- Work task:
Each line from the opening of the records that follow to the line with "1. beta-D-Glucose 6-phosphate" needs to be written out exactly. Add nothing.

- Listed entries:
↓↓↓

Pentose phosphate pathway (Pentose phosphate cycle) (module M00004, complete in this genome):
1. beta-D-Glucose 6-phosphate <=> D-Glucono-1,5-lactone 6-phosphate. beta-D-Glucose 6-phosphate + NADP+ <=> D-Glucono-1,5-lactone 6-phosphate + NADPH + H+ (R02736, EC 1.1.1.363, 1.1.1.49). Catalysed by glucose-6-phosphate 1-dehydrogenase: zwf (EOV40_008780). Alternatively: beta-D-Glucose 6-phosphate + NAD+ <=> D-Glucono-1,5-lactone 6-phosphate + NADH + H+ (R10907, EC 1.1.1.363). Catalysed by glucose-6-phosphate 1-dehydrogenase: zwf.
2. D-Glucono-1,5-lactone 6-phosphate <=> 6-Phospho-D-gluconate. D-Glucono-1,5-lactone 6-phosphate + H2O <=> 6-Phospho-D-gluconate (R02035, EC 3.1.1.31). Catalysed by 6-phosphogluconolactonase: pgl (EOV40_010905); 6-phosphogluconolactonase: EOV40_005180.
3. 6-Phospho-D-gluconate <=> D-Ribulose 5-phosphate. 6-Phospho-D-gluconate + NADP+ <=> D-Ribulose 5-phosphate + CO2 + NADPH + H+ (R01528, EC 1.1.1.44). Catalysed by 6-phosphogluconate dehydrogenase: gnd (EOV40_010895). Alternatively: 6-Phospho-D-gluconate + NAD+ <=> D-Ribulose 5-phosphate + CO2 + NADH + H+ (R10221, EC 1.1.1.343). Catalysed by 6-phosphogluconate dehydrogenase: gnd.
4. D-Ribulose 5-phosphate <=> D-Xylulose 5-phosphate (R01529, EC 5.1.3.1). Catalysed by ribulose-phosphate 3-epimerase: EOV40_003935.
5. From the product of step 3: D-Ribulose 5-phosphate <=> D-Ribose 5-phosphate. D-Ribose 5-phosphate <=> D-Ribulose 5-phosphate (R01056, EC 5.3.1.6). Catalysed by ribose 5-phosphate isomerase A: rpiA (EOV40_010910).
6. D-Ribose 5-phosphate + D-Xylulose 5-phosphate <=> Sedoheptulose 7-phosphate + D-Glyceraldehyde 3-phosphate. Sedoheptulose 7-phosphate + D-Glyceraldehyde 3-phosphate <=> D-Ribose 5-phosphate + D-Xylulose 5-phosphate (R01641, EC 2.2.1.1). Catalysed by transketolase: EOV40_000410, tkt (EOV40_010885).
7. Sedoheptulose 7-phosphate + D-Glyceraldehyde 3-phosphate <=> D-Erythrose 4-phosphate + D-Fructose 6-phosphate (R08575, EC 2.2.1.2). Catalysed by transaldolase / glucose-6-phosphate isomerase: EOV40_010890.
8. D-Erythrose 4-phosphate + D-Xylulose 5-phosphate <=> D-Fructose 6-phosphate + D-Glyceraldehyde 3-phosphate. D-Fructose 6-phosphate + D-Glyceraldehyde 3-phosphate <=> D-Erythrose 4-phosphate + D-Xylulose 5-phosphate (R01067, EC 2.2.1.1). Catalysed by transketolase: EOV40_000410, tkt.
9. D-Fructose 6-phosphate <=> alpha-D-Glucose 6-phosphate. alpha-D-Glucose 6-phosphate <=> D-Fructose 6-phosphate (R13199, EC 5.3.1.9). Catalysed by transaldolase / glucose-6-phosphate isomerase: EOV40_010890.
10. alpha-D-Glucose 6-phosphate <=> beta-D-Glucose 6-phosphate (R02739, EC 5.3.1.9). Catalysed by transaldolase / glucose-6-phosphate isomerase: EOV40_010890.

Methylcitrate cycle (module M00982, complete in this genome):
1. Oxaloacetate + Propanoyl-CoA <=> 2-Methylcitrate. 2-Methylcitrate + CoA <=> Propanoyl-CoA + Oxaloacetate + H2O (R00931, EC 2.3.3.5). Catalysed by 2-methylcitrate synthase: prpC (EOV40_001815).
2. 2-Methylcitrate <=> 2-Methyl-trans-aconitate. Reaction R11263. No gene of this genome is placed on this step.
3. 2-Methyl-trans-aconitate <=> (Z)-But-2-ene-1,2,3-tricarboxylate. Reaction R11264. No gene of this genome is placed on this step.
* Alternative to steps 2-3: 2-Methylcitrate <=> (Z)-But-2-ene-1,2,3-tricarboxylate. 2-Methylcitrate <=> (Z)-But-2-ene-1,2,3-tricarboxylate + H2O (R04424, EC 4.2.1.79). Catalysed by 2-methylcitrate dehydratase: EOV40_001810.
4. (Z)-But-2-ene-1,2,3-tricarboxylate <=> (2S,3R)-3-Hydroxybutane-1,2,3-tricarboxylate. (2S,3R)-3-Hydroxybutane-1,2,3-tricarboxylate <=> (Z)-But-2-ene-1,2,3-tricarboxylate + H2O (R04425, EC 4.2.1.99). Catalysed by aconitate hydratase A / 2-methylisocitrate dehydratase: acnA (EOV40_012195).
5. (2S,3R)-3-Hydroxybutane-1,2,3-tricarboxylate <=> Succinate. (2S,3R)-3-Hydroxybutane-1,2,3-tricarboxylate <=> Pyruvate + Succinate (R00409, EC 4.1.3.30). Catalysed by methylisocitrate lyase: prpB (EOV40_001820).
6. Succinate <=> Fumarate. Quinone + Succinate <=> Hydroquinone + Fumarate (R02164, EC 1.3.5.1). Catalysed by succinate dehydrogenase flavoprotein subunit: EOV40_000380; succinate dehydrogenase iron-sulfur subunit: EOV40_000385; succinate dehydrogenase cytochrome b subunit: sdhC (EOV40_000370); succinate dehydrogenase membrane anchor subunit: sdhD (EOV40_000375).
7. Fumarate <=> (S)-Malate. (S)-Malate <=> Fumarate + H2O (R01082, EC 4.2.1.2). Catalysed by fumarate hydratase, class I: EOV40_012110; fumarate hydratase, class II: fumC (EOV40_006730).
8. (S)-Malate <=> Oxaloacetate. (S)-Malate + Quinone <=> Oxaloacetate + Hydroquinone (R00361, EC 1.1.5.4). Catalysed by malate dehydrogenase (quinone): EOV40_005335.

Phosphate acetyltransferase-acetate kinase pathway, acetyl-CoA => acetate (module M00579, complete in this genome):
1. Acetyl-CoA <=> Acetyl phosphate. Acetyl-CoA + Orthophosphate <=> CoA + Acetyl phosphate (R00230, EC 2.3.1.8). Catalysed by phosphate acetyltransferase: EOV40_006805.
2. Acetyl phosphate <=> Acetate. ATP + Acetate <=> ADP + Acetyl phosphate (R00315, EC 2.7.2.1). Catalysed by acetate kinase: EOV40_006800.

CAM (Crassulacean acid metabolism), light (module M00169, complete in this genome):
1. (S)-Malate <=> Pyruvate + CO2. (S)-Malate + NADP+ <=> Pyruvate + CO2 + NADPH + H+ (R00216, EC 1.1.1.40). Catalysed by malate dehydrogenase (oxaloacetate-decarboxylating)(NADP+): EOV40_000785.
2. Pyruvate <=> Phosphoenolpyruvate. ATP + Pyruvate + Orthophosphate <=> AMP + Phosphoenolpyruvate + Diphosphate (R00206, EC 2.7.9.1). Catalysed by pyruvate, orthophosphate dikinase: EOV40_008900.

Reductive pentose phosphate cycle (Calvin cycle) (module M00165, partly present):
1. CO2 + D-Ribulose 1,5-bisphosphate <=> 3-Phospho-D-glycerate. Reaction R00024. No gene of this genome is placed on this step.
2. 3-Phospho-D-glycerate <=> 3-Phospho-D-glyceroyl phosphate. ATP + 3-Phospho-D-glycerate <=> ADP + 3-Phospho-D-glyceroyl phosphate (R01512, EC 2.7.2.3). Catalysed by phosphoglycerate kinase: EOV40_000400.
3. 3-Phospho-D-glyceroyl phosphate <=> D-Glyceraldehyde 3-phosphate. D-Glyceraldehyde 3-phosphate + Orthophosphate + NAD+ <=> 3-Phospho-D-glyceroyl phosphate + NADH + H+ (R01061, EC 1.2.1.12). Catalysed by glyceraldehyde 3-phosphate dehydrogenase (phosphorylating): gap (EOV40_000405).
4. D-Glyceraldehyde 3-phosphate <=> Glycerone phosphate (R01015, EC 5.3.1.1). Catalysed by triosephosphate isomerase (TIM): EOV40_005675.
5. D-Glyceraldehyde 3-phosphate + Glycerone phosphate <=> D-Fructose 1,6-bisphosphate. D-Fructose 1,6-bisphosphate <=> Glycerone phosphate + D-Glyceraldehyde 3-phosphate (R01068, EC 4.1.2.13). Catalysed by fructose-bisphosphate aldolase, class I: EOV40_001375.
6. D-Fructose 1,6-bisphosphate <=> D-Fructose 6-phosphate. D-Fructose 1,6-bisphosphate + H2O <=> D-Fructose 6-phosphate + Orthophosphate (R00762, EC 3.1.3.11). Catalysed by fructose-1,6-bisphosphatase II / sedoheptulose-1,7-bisphosphatase: glpX (EOV40_010250).
7. D-Fructose 6-phosphate + D-Glyceraldehyde 3-phosphate <=> D-Erythrose 4-phosphate + D-Xylulose 5-phosphate. Reaction R01067 (EOV40_000410, tkt), as in step 8 of module M00004.
8. D-Erythrose 4-phosphate + Glycerone phosphate <=> Sedoheptulose 1,7-bisphosphate. Sedoheptulose 1,7-bisphosphate <=> Glycerone phosphate + D-Erythrose 4-phosphate (R01829, EC 4.1.2.13). Catalysed by fructose-bisphosphate aldolase, class I: EOV40_001375.
9. From the product of step 7: D-Erythrose 4-phosphate + D-Fructose 6-phosphate <=> Sedoheptulose 7-phosphate + D-Glyceraldehyde 3-phosphate. Reaction R08575 (EOV40_010890), as in step 7 of module M00004.
10. From the product of step 8: Sedoheptulose 1,7-bisphosphate <=> Sedoheptulose 7-phosphate. Sedoheptulose 1,7-bisphosphate + H2O <=> Sedoheptulose 7-phosphate + Orthophosphate (R01845, EC 3.1.3.11, 3.1.3.37). Catalysed by fructose-1,6-bisphosphatase II / sedoheptulose-1,7-bisphosphatase: glpX.
11. Sedoheptulose 7-phosphate + D-Glyceraldehyde 3-phosphate <=> D-Ribose 5-phosphate + D-Xylulose 5-phosphate. Reaction R01641 (EOV40_000410, tkt), as in step 6 of module M00004.
12. D-Ribose 5-phosphate <=> D-Ribulose 5-phosphate. Reaction R01056 (rpiA), as in step 5 of module M00004.
13. From the product of step 11: D-Xylulose 5-phosphate <=> D-Ribulose 5-phosphate. Reaction R01529 (EOV40_003935), as in step 4 of module M00004.
14. D-Ribulose 5-phosphate <=> D-Ribulose 1,5-bisphosphate. Reaction R01523. No gene of this genome is placed on this step.

Reductive citrate cycle (Arnon-Buchanan cycle) (module M00173, partly present):
1. Acetyl-CoA <=> Pyruvate. 2 Reduced ferredoxin + Acetyl-CoA + CO2 + 2 H+ <=> 2 Oxidized ferredoxin + Pyruvate + CoA (R01196, EC 1.2.7.1). Catalysed by pyruvate-ferredoxin/flavodoxin oxidoreductase: nifJ (EOV40_006815). Alternatively: Pyruvate + CoA + Oxidized flavodoxin <=> Acetyl-CoA + CO2 + Reduced flavodoxin (R10866, EC 1.2.8.1). Catalysed by pyruvate-ferredoxin/flavodoxin oxidoreductase: nifJ.
2. Pyruvate <=> Phosphoenolpyruvate. Reaction R00206 (EOV40_008900), as in step 2 of module M00169.
3. Phosphoenolpyruvate <=> Oxaloacetate. Orthophosphate + Oxaloacetate <=> H2O + Phosphoenolpyruvate + CO2 (R00345, EC 4.1.1.31). Catalysed by phosphoenolpyruvate carboxylase: EOV40_007845.
4. Oxaloacetate <=> (S)-Malate. Reaction R00342. No gene of this genome is placed on this step.
5. (S)-Malate <=> Fumarate. Reaction R01082 (EOV40_012110, fumC), as in step 7 of module M00982.
6. Fumarate <=> Succinate. Reaction R02164 (EOV40_000380, EOV40_000385, sdhC, sdhD), as in step 6 of module M00982.
7. Succinate <=> Succinyl-CoA. Reaction R00405. No gene of this genome is placed on this step.
8. Succinyl-CoA <=> 2-Oxoglutarate. Reaction R01197. No gene of this genome is placed on this step.
9. 2-Oxoglutarate <=> Isocitrate. Isocitrate + NADP+ <=> 2-Oxoglutarate + CO2 + NADPH + H+ (R00267, EC 1.1.1.42). Catalysed by isocitrate dehydrogenase: EOV40_002895.
10. Isocitrate <=> cis-Aconitate. Isocitrate <=> cis-Aconitate + H2O (R01900, EC 4.2.1.3). Catalysed by aconitate hydratase A / 2-methylisocitrate dehydratase: acnA.
11. cis-Aconitate <=> Citrate. Citrate <=> cis-Aconitate + H2O (R01325, EC 4.2.1.3). Catalysed by aconitate hydratase A / 2-methylisocitrate dehydratase: acnA.
12. Citrate <=> (3S)-Citryl-CoA. Reaction R01322. No gene of this genome is placed on this step.
13. (3S)-Citryl-CoA <=> Oxaloacetate + Acetyl-CoA. Reaction R00354. No gene of this genome is placed on this step.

↑↑↑

- Answer to this exercise:
Pentose phosphate pathway (Pentose phosphate cycle) (module M00004, complete in this genome):
1. beta-D-Glucose 6-phosphate <=> D-Glucono-1,5-lactone 6-phosphate. beta-D-Glucose 6-phosphate + NADP+ <=> D-Glucono-1,5-lactone 6-phosphate + NADPH + H+ (R02736, EC 1.1.1.363, 1.1.1.49). Catalysed by glucose-6-phosphate 1-dehydrogenase: zwf (EOV40_008780). Alternatively: beta-D-Glucose 6-phosphate + NAD+ <=> D-Glucono-1,5-lactone 6-phosphate + NADH + H+ (R10907, EC 1.1.1.363). Catalysed by glucose-6-phosphate 1-dehydrogenase: zwf.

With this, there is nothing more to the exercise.